Stored data entries

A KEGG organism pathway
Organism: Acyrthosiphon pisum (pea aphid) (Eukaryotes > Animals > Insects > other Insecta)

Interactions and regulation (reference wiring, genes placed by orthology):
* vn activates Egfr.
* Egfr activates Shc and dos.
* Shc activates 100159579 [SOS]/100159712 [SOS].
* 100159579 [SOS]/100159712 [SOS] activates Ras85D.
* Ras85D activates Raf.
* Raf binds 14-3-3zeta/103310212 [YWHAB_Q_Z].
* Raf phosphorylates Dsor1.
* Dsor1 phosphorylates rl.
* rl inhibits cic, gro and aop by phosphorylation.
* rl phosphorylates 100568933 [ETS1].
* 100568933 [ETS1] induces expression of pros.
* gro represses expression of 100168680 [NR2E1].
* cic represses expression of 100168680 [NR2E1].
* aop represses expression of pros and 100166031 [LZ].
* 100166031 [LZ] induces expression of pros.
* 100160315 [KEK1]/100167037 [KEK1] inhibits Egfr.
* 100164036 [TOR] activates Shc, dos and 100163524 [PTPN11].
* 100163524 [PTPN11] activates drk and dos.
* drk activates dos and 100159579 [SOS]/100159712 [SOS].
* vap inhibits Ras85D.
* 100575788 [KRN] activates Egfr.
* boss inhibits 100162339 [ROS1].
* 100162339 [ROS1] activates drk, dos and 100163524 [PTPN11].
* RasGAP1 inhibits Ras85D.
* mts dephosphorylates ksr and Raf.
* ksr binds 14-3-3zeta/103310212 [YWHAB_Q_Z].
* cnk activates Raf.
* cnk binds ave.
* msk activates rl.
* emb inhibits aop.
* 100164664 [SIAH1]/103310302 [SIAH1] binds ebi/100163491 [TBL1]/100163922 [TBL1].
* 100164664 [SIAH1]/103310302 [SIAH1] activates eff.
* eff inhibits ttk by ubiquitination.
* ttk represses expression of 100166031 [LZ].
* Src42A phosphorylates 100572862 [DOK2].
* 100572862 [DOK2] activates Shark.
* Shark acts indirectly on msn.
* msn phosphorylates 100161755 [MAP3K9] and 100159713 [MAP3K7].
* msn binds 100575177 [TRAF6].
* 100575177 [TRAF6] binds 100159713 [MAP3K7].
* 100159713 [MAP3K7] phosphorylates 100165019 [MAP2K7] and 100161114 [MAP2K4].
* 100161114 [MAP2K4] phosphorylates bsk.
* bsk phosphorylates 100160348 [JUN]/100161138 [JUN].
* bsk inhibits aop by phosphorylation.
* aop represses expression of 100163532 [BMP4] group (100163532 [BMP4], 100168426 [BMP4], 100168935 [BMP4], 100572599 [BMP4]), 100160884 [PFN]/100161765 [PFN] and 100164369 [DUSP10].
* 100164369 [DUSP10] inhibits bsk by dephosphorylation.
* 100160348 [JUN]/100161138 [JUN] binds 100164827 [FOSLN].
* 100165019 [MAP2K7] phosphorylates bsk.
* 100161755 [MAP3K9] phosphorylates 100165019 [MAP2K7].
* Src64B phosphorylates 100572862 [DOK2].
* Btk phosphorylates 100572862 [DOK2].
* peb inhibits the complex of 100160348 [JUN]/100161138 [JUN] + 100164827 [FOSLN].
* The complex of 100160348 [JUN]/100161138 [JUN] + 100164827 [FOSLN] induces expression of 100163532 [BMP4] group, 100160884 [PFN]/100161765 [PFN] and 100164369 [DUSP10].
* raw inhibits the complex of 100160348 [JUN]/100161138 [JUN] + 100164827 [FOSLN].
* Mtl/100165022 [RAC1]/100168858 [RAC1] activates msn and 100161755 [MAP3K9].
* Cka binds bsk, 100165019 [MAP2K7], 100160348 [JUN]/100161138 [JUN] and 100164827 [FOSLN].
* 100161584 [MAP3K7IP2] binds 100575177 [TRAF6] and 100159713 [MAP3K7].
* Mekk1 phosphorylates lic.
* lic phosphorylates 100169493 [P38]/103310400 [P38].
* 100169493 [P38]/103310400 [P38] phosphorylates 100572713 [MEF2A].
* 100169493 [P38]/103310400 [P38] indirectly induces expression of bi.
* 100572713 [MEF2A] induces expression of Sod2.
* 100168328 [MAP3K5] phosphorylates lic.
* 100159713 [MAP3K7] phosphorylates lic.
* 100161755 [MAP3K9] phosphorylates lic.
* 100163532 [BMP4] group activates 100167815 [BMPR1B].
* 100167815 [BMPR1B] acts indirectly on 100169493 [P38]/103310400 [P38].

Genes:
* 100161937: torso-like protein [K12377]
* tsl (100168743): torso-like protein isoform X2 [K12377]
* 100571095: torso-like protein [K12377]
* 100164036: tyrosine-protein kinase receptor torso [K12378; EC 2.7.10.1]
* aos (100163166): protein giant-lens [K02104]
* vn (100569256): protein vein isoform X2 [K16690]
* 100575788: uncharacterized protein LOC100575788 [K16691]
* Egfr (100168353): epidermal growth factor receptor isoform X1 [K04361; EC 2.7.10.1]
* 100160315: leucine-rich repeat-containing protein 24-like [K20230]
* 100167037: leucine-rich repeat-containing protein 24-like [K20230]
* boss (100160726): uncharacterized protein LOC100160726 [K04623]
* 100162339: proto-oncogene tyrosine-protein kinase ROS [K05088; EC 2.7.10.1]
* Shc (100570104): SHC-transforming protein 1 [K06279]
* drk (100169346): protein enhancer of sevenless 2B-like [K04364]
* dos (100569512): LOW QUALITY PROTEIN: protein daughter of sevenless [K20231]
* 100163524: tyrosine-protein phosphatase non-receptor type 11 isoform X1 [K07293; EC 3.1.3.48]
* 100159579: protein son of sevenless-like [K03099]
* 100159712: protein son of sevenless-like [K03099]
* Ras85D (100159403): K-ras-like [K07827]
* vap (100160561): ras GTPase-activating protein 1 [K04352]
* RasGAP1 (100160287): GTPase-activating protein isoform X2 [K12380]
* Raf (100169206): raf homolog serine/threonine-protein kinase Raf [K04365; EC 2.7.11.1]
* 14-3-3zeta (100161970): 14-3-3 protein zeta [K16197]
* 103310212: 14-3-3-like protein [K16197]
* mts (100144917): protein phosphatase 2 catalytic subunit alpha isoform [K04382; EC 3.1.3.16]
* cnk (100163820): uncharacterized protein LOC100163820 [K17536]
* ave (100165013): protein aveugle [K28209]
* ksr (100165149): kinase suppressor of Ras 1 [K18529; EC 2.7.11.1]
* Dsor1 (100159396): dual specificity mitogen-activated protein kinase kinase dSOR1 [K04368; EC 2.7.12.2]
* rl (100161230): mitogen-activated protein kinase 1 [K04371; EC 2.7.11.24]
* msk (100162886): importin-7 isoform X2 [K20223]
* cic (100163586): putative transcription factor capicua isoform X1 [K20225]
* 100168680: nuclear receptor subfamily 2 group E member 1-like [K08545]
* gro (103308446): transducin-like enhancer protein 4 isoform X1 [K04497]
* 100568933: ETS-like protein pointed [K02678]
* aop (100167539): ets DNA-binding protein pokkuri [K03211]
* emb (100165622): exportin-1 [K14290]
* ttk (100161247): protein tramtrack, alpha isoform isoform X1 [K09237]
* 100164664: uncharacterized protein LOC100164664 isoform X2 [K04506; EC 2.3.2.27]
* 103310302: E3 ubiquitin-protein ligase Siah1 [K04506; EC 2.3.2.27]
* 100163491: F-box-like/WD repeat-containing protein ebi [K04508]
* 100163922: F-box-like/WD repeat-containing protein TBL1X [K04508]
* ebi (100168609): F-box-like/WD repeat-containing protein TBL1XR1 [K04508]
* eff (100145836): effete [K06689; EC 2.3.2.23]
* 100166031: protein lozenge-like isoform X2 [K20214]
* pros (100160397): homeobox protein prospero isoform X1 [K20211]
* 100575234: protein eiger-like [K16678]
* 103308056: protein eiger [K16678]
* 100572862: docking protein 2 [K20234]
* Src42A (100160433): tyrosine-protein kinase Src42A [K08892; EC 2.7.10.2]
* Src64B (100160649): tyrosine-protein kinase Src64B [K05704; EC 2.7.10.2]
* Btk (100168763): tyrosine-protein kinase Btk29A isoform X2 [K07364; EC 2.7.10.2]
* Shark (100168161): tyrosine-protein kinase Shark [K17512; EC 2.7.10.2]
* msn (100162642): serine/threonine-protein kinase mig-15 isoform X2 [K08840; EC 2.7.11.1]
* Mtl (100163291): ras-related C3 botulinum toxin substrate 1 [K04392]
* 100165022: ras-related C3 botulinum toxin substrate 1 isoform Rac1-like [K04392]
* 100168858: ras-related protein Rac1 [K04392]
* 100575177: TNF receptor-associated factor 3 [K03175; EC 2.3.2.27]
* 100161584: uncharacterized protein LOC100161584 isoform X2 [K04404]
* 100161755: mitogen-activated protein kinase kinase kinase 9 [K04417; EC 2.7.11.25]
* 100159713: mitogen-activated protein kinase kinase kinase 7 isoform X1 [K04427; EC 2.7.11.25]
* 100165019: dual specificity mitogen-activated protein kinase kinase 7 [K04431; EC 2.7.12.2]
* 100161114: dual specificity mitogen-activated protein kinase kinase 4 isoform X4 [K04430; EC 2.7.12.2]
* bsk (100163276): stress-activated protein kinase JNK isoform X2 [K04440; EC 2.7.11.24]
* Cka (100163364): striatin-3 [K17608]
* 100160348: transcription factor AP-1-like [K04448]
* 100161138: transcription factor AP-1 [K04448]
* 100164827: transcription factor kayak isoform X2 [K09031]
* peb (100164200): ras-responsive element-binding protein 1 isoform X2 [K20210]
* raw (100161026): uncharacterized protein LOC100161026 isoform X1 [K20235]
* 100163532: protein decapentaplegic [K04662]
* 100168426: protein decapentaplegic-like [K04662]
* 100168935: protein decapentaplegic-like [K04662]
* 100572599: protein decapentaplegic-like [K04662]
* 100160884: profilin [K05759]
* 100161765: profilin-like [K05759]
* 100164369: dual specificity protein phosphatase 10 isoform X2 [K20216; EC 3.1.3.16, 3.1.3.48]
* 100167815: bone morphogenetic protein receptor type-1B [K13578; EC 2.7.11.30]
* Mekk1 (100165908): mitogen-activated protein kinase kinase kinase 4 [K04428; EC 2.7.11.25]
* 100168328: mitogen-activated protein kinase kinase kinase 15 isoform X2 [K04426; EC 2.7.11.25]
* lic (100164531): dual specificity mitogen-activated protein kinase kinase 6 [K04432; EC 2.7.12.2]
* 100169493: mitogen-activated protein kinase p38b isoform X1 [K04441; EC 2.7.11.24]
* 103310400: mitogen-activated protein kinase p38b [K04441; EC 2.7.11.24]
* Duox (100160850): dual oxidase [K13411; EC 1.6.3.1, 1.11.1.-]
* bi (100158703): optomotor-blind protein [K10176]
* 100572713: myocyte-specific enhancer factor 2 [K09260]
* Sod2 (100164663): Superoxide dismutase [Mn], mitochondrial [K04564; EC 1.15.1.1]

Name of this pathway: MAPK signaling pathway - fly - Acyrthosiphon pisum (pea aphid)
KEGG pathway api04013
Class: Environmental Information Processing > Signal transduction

WORK ITEM: Begin at the first line of the records above and quote every line verbatim through the one that contains "Dsor1 phosphorylates rl.".

WRITTEN SOLUTION:
A KEGG organism pathway
Organism: Acyrthosiphon pisum (pea aphid) (Eukaryotes > Animals > Insects > other Insecta)

Interactions and regulation (reference wiring, genes placed by orthology):
* vn activates Egfr.
* Egfr activates Shc and dos.
* Shc activates 100159579 [SOS]/100159712 [SOS].
* 100159579 [SOS]/100159712 [SOS] activates Ras85D.
* Ras85D activates Raf.
* Raf binds 14-3-3zeta/103310212 [YWHAB_Q_Z].
* Raf phosphorylates Dsor1.
* Dsor1 phosphorylates rl.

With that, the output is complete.